Bacteriophages vastly outnumber bacteria on the planet. Prior to the use of antibiotics, bacteriophages were being used in the medical industry to target and destroy pathogenic bacteria in humans. Due to the rapid evolution of bacteria, antibiotic resistance has become a central problem in the medical industry. Bacteriophages are now receiving much more attention due to their ability to combat deadly pathogens which are no longer threatened by antibiotics. Bacteriophages are host specific viruses that inject their DNA into bacterial cells, reproduce, and produce enzymes called endolysins that break down the cell wall, causing the cell to rupture and the progeny phages to continue the lifecycle again on new host bacterial cells (See video supplement). These endolysins have two functional structures to lock onto host bacteria: an enzymatically active domain (EAD) and a cell wall binding domain (CBD). These domains have a high level of host specificity.
Not only are bacteriophages being used to help stop pathogens in humans, but insects too. Santos et al. (2019) have been testing the ability of bacteriophage endolysins to kill the bacteria responsible for American Foulbrood, Paenibacillus larvae. The only treatment or control option that currently exists for American Foulbrood is incineration of infected hives and equipment. Santos et al. (2019) are searching for an endolysin capable of binding specifically to the P. larvae cell wall. Results from this work have identified an endolysin with a CBD capable of binding to P. larvae. The efficacy of phages against AFB was discussed in an interview with molecular biologist Dr. Sandra Hope, in which she states:
“…the phages could reverse the damage of infection within three days and completely clear up the infection within 10 days, and recurrence was not detected at any point during the 10-month study” (Bee Culture, April 2019 issue, pg. 55).
Continuation of this work will provide new methods to detect, isolate and destroy P. larvae rather than the entire colony. The ability for bacteriophages to bind to AFB spores opens up many opportunities for researchers to develop phage treatments to prevent future AFB outbreaks.

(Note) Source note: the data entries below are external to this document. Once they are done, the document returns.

(R)-pantothenate biosynthesis in Companilactobacillus nantensis DSM 16982

Class: Cofactor biosynthesis. Proteins placed by automatic annotation (unreviewed entries).

Sub-pathway: (R)-pantoate from 3-methyl-2-oxobutanoate
Step 2 of 2: 2-dehydropantoate 2-reductase (EC 1.1.1.169). Genes: FD31_GL001855 (A0A0R1WKV0)
  (R)-pantoate + NADP(+) = 2-dehydropantoate + NADPH + H(+) [RHEA:16233]
(R)-pantothenate biosynthesis in Marinitoga piezophila KA3

Class: Cofactor biosynthesis. Proteins placed by automatic annotation (unreviewed entries).

Sub-pathway: (R)-pantoate from 3-methyl-2-oxobutanoate
Step 1 of 2: 3-methyl-2-oxobutanoate hydroxymethyltransferase (EC 2.1.2.11). Genes: panB (Marpi_1078, H2J7Z9)
  (6R)-5,10-methylene-5,6,7,8-tetrahydrofolate + 3-methyl-2-oxobutanoate + H2O = 2-dehydropantoate + (6S)-5,6,7,8-tetrahydrofolate [RHEA:11824]

Sub-pathway: beta-alanine from L-aspartate
Step 1 of 1: aspartate 1-decarboxylase (EC 4.1.1.11). Genes: panD (Marpi_0742, H2J6I7)
  L-aspartate + H(+) = beta-alanine + CO2 [RHEA:19497]

Sub-pathway: (R)-pantothenate from (R)-pantoate and beta-alanine
Step 1 of 1: pantoate--beta-alanine ligase (AMP-forming) (EC 6.3.2.1). Genes: panC (Marpi_1491, H2J471)
  (R)-pantoate + beta-alanine + ATP = (R)-pantothenate + AMP + diphosphate + H(+) [RHEA:10912]
Organism: Goekera deserti. Proteins placed by automatic annotation (unreviewed entries).

Sub-pathway: (R)-pantoate from 3-methyl-2-oxobutanoate
Step 1 of 2: 3-methyl-2-oxobutanoate hydroxymethyltransferase (EC 2.1.2.11). Genes: panB (G1H19_05895, A0A7K3WCN8)
  (6R)-5,10-methylene-5,6,7,8-tetrahydrofolate + 3-methyl-2-oxobutanoate + H2O = 2-dehydropantoate + (6S)-5,6,7,8-tetrahydrofolate [RHEA:11824]

Sub-pathway: beta-alanine from L-aspartate
Step 1 of 1: aspartate 1-decarboxylase (EC 4.1.1.11). Genes: panD (G1H19_21285, A0A7K3WJ21)
  L-aspartate + H(+) = beta-alanine + CO2 [RHEA:19497]

Sub-pathway: (R)-pantothenate from (R)-pantoate and beta-alanine
Step 1 of 1: pantoate--beta-alanine ligase (AMP-forming) (EC 6.3.2.1). Genes: panC (G1H19_21280, A0A7K3WJ81)
  (R)-pantoate + beta-alanine + ATP = (R)-pantothenate + AMP + diphosphate + H(+) [RHEA:10912]

Pathway: (R)-pantothenate biosynthesis (cofactor biosynthesis) in Goekera deserti.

The company Esplin Biotechonology, LLC has plans to release the first bacteriophage on the market to target AFB called “BroodSafe” which is to be sold as a “feed additive” rather than a treatment for AFB. Broodsafe will be a blend of powdered sugar and super concentrated, laser focused AFB-killer bacteriophages. Beekeepers will be able to mix BroodSafe in with their liquid feed or sprinkle it on the top frames similar to probiotic treatments. Three feedings of BroodSafe is recommended in 3-day to 3-week intervals to target multiple brood cycles.
Intensity of Nosema ceranae infection is associated with specific honey bee gut bacteria and weakly associated with gut microbiome structure
Nosema ceranae is the most common honey bee disease that infects the gut, degenerating digestive tissue and inhibiting tissue renewal. Degradation of the gut leads to malnutrition, increased mortality and decreased colony strength. To investigate the relationship between the honey bee gut microbiome and N. ceranae, Rubanov et al. (2019) infected honey bees with N. ceranae, returned them to the hive and used genetic analysis to determine Nosema levels in bees 5, 10 and 21 days after infection. Results showed variation in colony infection levels with no significant differences in microbiota from colonies with high or low levels of infection. In line with previous research, this study confirmed the relationship between gut dysbiosis and concentration of two variants of Gilliamella (ESVC8, ESV6A), a core gut symbiont (Figure 2). Further research will seek to identify if Gilliamella is a causative agent in Nosema infection and if it can be removed from the microbiome to promote health and resistance to Nosema.